-------- DATA FOR THE TASK

One subsystem of AGORA2 Brevibacillus borstelensis AK1, a genome-scale metabolic model of Brevibacillus borstelensis AK1, version 2.01: 165 reactions and 113 genes.

- ATP + H2O → ADP + H+ + phosphate in the cytosol. Demand for ATP, Cytosolic, no gene assigned.
- → DNA replication in the cytosol. DNA replication, encoded by g.31926.CDS.2192 and g.31926.CDS.4366 and g.31926.CDS.1909 and g.31926.CDS.713 and g.31926.CDS.2333 and g.31926.CDS.4341 and g.31926.CDS.776 and (g.31926.CDS.5002 or g.31926.CDS.362) and g.31926.CDS.2981 and g.31926.CDS.4778 and g.31926.CDS.2562 and (g.31926.CDS.4353 or g.31926.CDS.45) and g.31926.CDS.82 and g.31926.CDS.945 and unknown gene and g.31926.CDS.1808 and g.31926.CDS.2242 and g.31926.CDS.2788 and g.31926.CDS.2214 and g.31926.CDS.1063 and (g.31926.CDS.2236 or g.31926.CDS.292) and g.31926.CDS.581 and g.31926.CDS.3404.
- → Protein biosynthesis in the cytosol. Protein biosynthesis, encoded by g.31926.CDS.33 and g.31926.CDS.787 and g.31926.CDS.4137 and unknown gene and g.31926.CDS.3997 and g.31926.CDS.2167 and g.31926.CDS.4470 and g.31926.CDS.1115 and g.31926.CDS.4621 and g.31926.CDS.4617 and unknown gene and g.31926.CDS.4221 and g.31926.CDS.4476 and g.31926.CDS.4206 and g.31926.CDS.4787 and g.31926.CDS.4160 and g.31926.CDS.4381 and g.31926.CDS.4833 and g.31926.CDS.3903 and g.31926.CDS.4035 and g.31926.CDS.3414 and g.31926.CDS.4394 and g.31926.CDS.3235 and (g.31926.CDS.4076 or g.31926.CDS.637) and g.31926.CDS.4270 and g.31926.CDS.4576 and g.31926.CDS.3498 and g.31926.CDS.4220 and g.31926.CDS.3875 and g.31926.CDS.2570 and g.31926.CDS.4517 and g.31926.CDS.2497 and g.31926.CDS.4694 and g.31926.CDS.4556 and g.31926.CDS.963 and g.31926.CDS.42 and g.31926.CDS.4589 and g.31926.CDS.4987 and g.31926.CDS.2651 and g.31926.CDS.4284 and g.31926.CDS.2228 and unknown gene and g.31926.CDS.1620 and g.31926.CDS.4607 and g.31926.CDS.4751 and g.31926.CDS.1332 and g.31926.CDS.4236 and g.31926.CDS.942 and g.31926.CDS.1301 and g.31926.CDS.2941 and g.31926.CDS.4721 and g.31926.CDS.4200 and g.31926.CDS.2813 and g.31926.CDS.3919 and g.31926.CDS.4232 and g.31926.CDS.845 and g.31926.CDS.721 and g.31926.CDS.4793 and unknown gene and g.31926.CDS.1064 and g.31926.CDS.548 and g.31926.CDS.1294 and g.31926.CDS.4370 and g.31926.CDS.4557 and g.31926.CDS.2018 and g.31926.CDS.3847 and g.31926.CDS.4145 and g.31926.CDS.2272 and g.31926.CDS.4315 and g.31926.CDS.3961 and g.31926.CDS.2749 and g.31926.CDS.2454 and g.31926.CDS.4497 and g.31926.CDS.4213 and g.31926.CDS.4442 and (g.31926.CDS.3861 or g.31926.CDS.4306) and g.31926.CDS.3105.
- → RNA transcription in the cytosol. RNA transcription, encoded by g.31926.CDS.439 and g.31926.CDS.1536 and g.31926.CDS.4422 and g.31926.CDS.4908 and g.31926.CDS.2148 and unknown gene and g.31926.CDS.4111 and g.31926.CDS.3904 and (g.31926.CDS.4018 or g.31926.CDS.4029) and g.31926.CDS.2557 and g.31926.CDS.383 and g.31926.CDS.1980 and g.31926.CDS.764.
Boundary reactions, cytosol, leaves the system: 4-Hydroxy-benzyl alcohol; 5-deoxyribose; 5-Methylthio-D-ribose; S-Adenosyl-4-methylthio-2-oxobutanoate; Sodium; Biotin; 5-Deoxyadenosine; L-homocysteine; teichuronic acid (GlcA + GalNac, 45 repeating unit); [ThiS protein].
Boundary reactions, cytosol, both ways: 4,5-dihydroxy-2,3-pentanedione; Produced biomass; Peptidoglycan polymer (n-1 subunits); Sulfur; Thiocarboxy-[ThiS protein].
Boundary reactions, extracellular space, both ways: 1,2-Diacyl-sn-glycerol (dioctadecanoyl, n-C18:0); meso-2,6-Diaminoheptanedioate; 2-Dehydro-3-deoxy-D-gluconate; 2-Hydroxyphenylacetate; (3,4-dihydroxyphenyl)acetate; 3-Hydroxyphenylacetate; 3-methyl-2-oxopentanoate; 4-Aminobenzoate; 5-Fluorouracil; 7-Aminoclonazepam; L-kynurenine; Acetoacetate; N-acetyl-D-glucosamine; Adenosylcobalamin; 2-Oxoglutarate; L-alanine; L-alanyl-L-aspartate; L-alanyl-L-glutamine; L-alanyl-L-glutamate; L-alanylglycine; L-alanyl-L-histidine; L-alanyl-L-leucine; L-alanyl-L-threonine; 7-Amino Nitrozepam; L-arabinose; Arbutin; L-arginine; Arsenobetaine; arsenite; arsenate; L-aspartate; Biotin; Butyrate; benzoate; Benzamide; calcium(2+); Cob(I)alamin; Cob(II)alamin; Cadmium; L-cysteinylglycine; Chloramphenicol; Citrate; Chloride; Carbon dioxide; Co2+; cytosine; crotonobetaine; Cu2+; Clonazepam; Gemcitabine; 2,2-Difluorodeoxyuridine; 5,6-Dihydro-5-fluorouracil; 2-deoxy-D-ribose; Ethanolamine; 5-Fluorocytosine; Fe2+; Fe3+; Folate; D-Fructose; Fumarate; galactitol; D-Glucosamine; gamma-butyrobetaine; glycolaldehyde; D-glucose; D-gluconate; L-glutamine; L-glutamate; Glycyl-L-asparagine; Glycyl-L-aspartate; glycine betaine; Glycerol 3-phosphate; Gly-Cys; Glycyl-L-glutamine; Glycyl-L-glutamate; Glycylleucine; Glycyl-L-methionine; Glycylphenylalanine; Glycylproline; Glycyl-L-tyrosine; Guanine; proton; Water; Hg2+; L-histidine; Hypoxanthine; L-isoleucine; potassium; L-leucine; L-lysine; L-malate; Maltose; Maltohexaose; maltotriose; D-Mannose; methanol; D-Methionine; L-methionine; L-methionyl-L-alanine; L-Methionine Sulfoxide; magnesium; Mn2+; D-Mannitol; Molybdate; Menaquinone 8; Sodium; Nicotinate; Nitrosochloramphenicol; Ammonium; Nitrite; Nitrate; Nitrazepam, Benzalin, Neozepam; O2; Ornithine; oxalate(2-); Lead; L-phenylalanine; Protoheme; hydrogenphosphate; Pimelate; (R)-Pantothenate; Propionate; Diphosphate; Phenylpropanoate; L-proline; Putrescine; Pyridoxamine; Pyridoxal; Pyridoxine; D-ribose; Riboflavin; Salicin; D-glucitol; L-serine; Siroheme; sulfate; Spermidine; Succinate; Sucrose; Thiamin; Trehalose; thiosulfate(2-); uracil; L-valine; Xanthine; Zinc.

Genes: g.31926.CDS.2192, g.31926.CDS.4366, g.31926.CDS.1909, g.31926.CDS.713, g.31926.CDS.2333, g.31926.CDS.4341, g.31926.CDS.776, g.31926.CDS.5002, g.31926.CDS.362, g.31926.CDS.2981, g.31926.CDS.4778, g.31926.CDS.2562, g.31926.CDS.4353, g.31926.CDS.45, g.31926.CDS.82, g.31926.CDS.945, g.31926.CDS.1808, g.31926.CDS.2242, g.31926.CDS.2788, g.31926.CDS.2214, g.31926.CDS.1063, g.31926.CDS.2236, g.31926.CDS.292, g.31926.CDS.581, g.31926.CDS.3404, g.31926.CDS.33, g.31926.CDS.787, g.31926.CDS.4137, g.31926.CDS.3997, g.31926.CDS.2167, g.31926.CDS.4470, g.31926.CDS.1115, g.31926.CDS.4621, g.31926.CDS.4617, g.31926.CDS.4221, g.31926.CDS.4476, g.31926.CDS.4206, g.31926.CDS.4787, g.31926.CDS.4160, g.31926.CDS.4381, g.31926.CDS.4833, g.31926.CDS.3903, g.31926.CDS.4035, g.31926.CDS.3414, g.31926.CDS.4394, g.31926.CDS.3235, g.31926.CDS.4076, g.31926.CDS.637, g.31926.CDS.4270, g.31926.CDS.4576, g.31926.CDS.3498, g.31926.CDS.4220, g.31926.CDS.3875, g.31926.CDS.2570, g.31926.CDS.4517, g.31926.CDS.2497, g.31926.CDS.4694, g.31926.CDS.4556, g.31926.CDS.963, g.31926.CDS.42, g.31926.CDS.4589, g.31926.CDS.4987, g.31926.CDS.2651, g.31926.CDS.4284, g.31926.CDS.2228, g.31926.CDS.1620, g.31926.CDS.4607, g.31926.CDS.4751, g.31926.CDS.1332, g.31926.CDS.4236, g.31926.CDS.942, g.31926.CDS.1301, g.31926.CDS.2941, g.31926.CDS.4721, g.31926.CDS.4200, g.31926.CDS.2813, g.31926.CDS.3919, g.31926.CDS.4232, g.31926.CDS.845, g.31926.CDS.721, g.31926.CDS.4793, g.31926.CDS.1064, g.31926.CDS.548, g.31926.CDS.1294, g.31926.CDS.4370, g.31926.CDS.4557, g.31926.CDS.2018, g.31926.CDS.3847, g.31926.CDS.4145, g.31926.CDS.2272, g.31926.CDS.4315, g.31926.CDS.3961, g.31926.CDS.2749, g.31926.CDS.2454, g.31926.CDS.4497, g.31926.CDS.4213, g.31926.CDS.4442, g.31926.CDS.3861, g.31926.CDS.4306, g.31926.CDS.3105, g.31926.CDS.439, g.31926.CDS.1536, g.31926.CDS.4422, g.31926.CDS.4908, g.31926.CDS.2148, g.31926.CDS.4111, g.31926.CDS.3904, g.31926.CDS.4018, g.31926.CDS.4029, g.31926.CDS.2557, g.31926.CDS.383, g.31926.CDS.1980, g.31926.CDS.764

Subsystem: Exchange/demand reaction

----------------

- [WHAT IS REQUIRED]: Could you return, word for word, only the lines running from the first line of the material above to the line that contains "- ATP + H2O", inclusive?

- [ANSWER SECTION]:
One subsystem of AGORA2 Brevibacillus borstelensis AK1, a genome-scale metabolic model of Brevibacillus borstelensis AK1, version 2.01: 165 reactions and 113 genes.

- ATP + H2O → ADP + H+ + phosphate in the cytosol. Demand for ATP, Cytosolic, no gene assigned.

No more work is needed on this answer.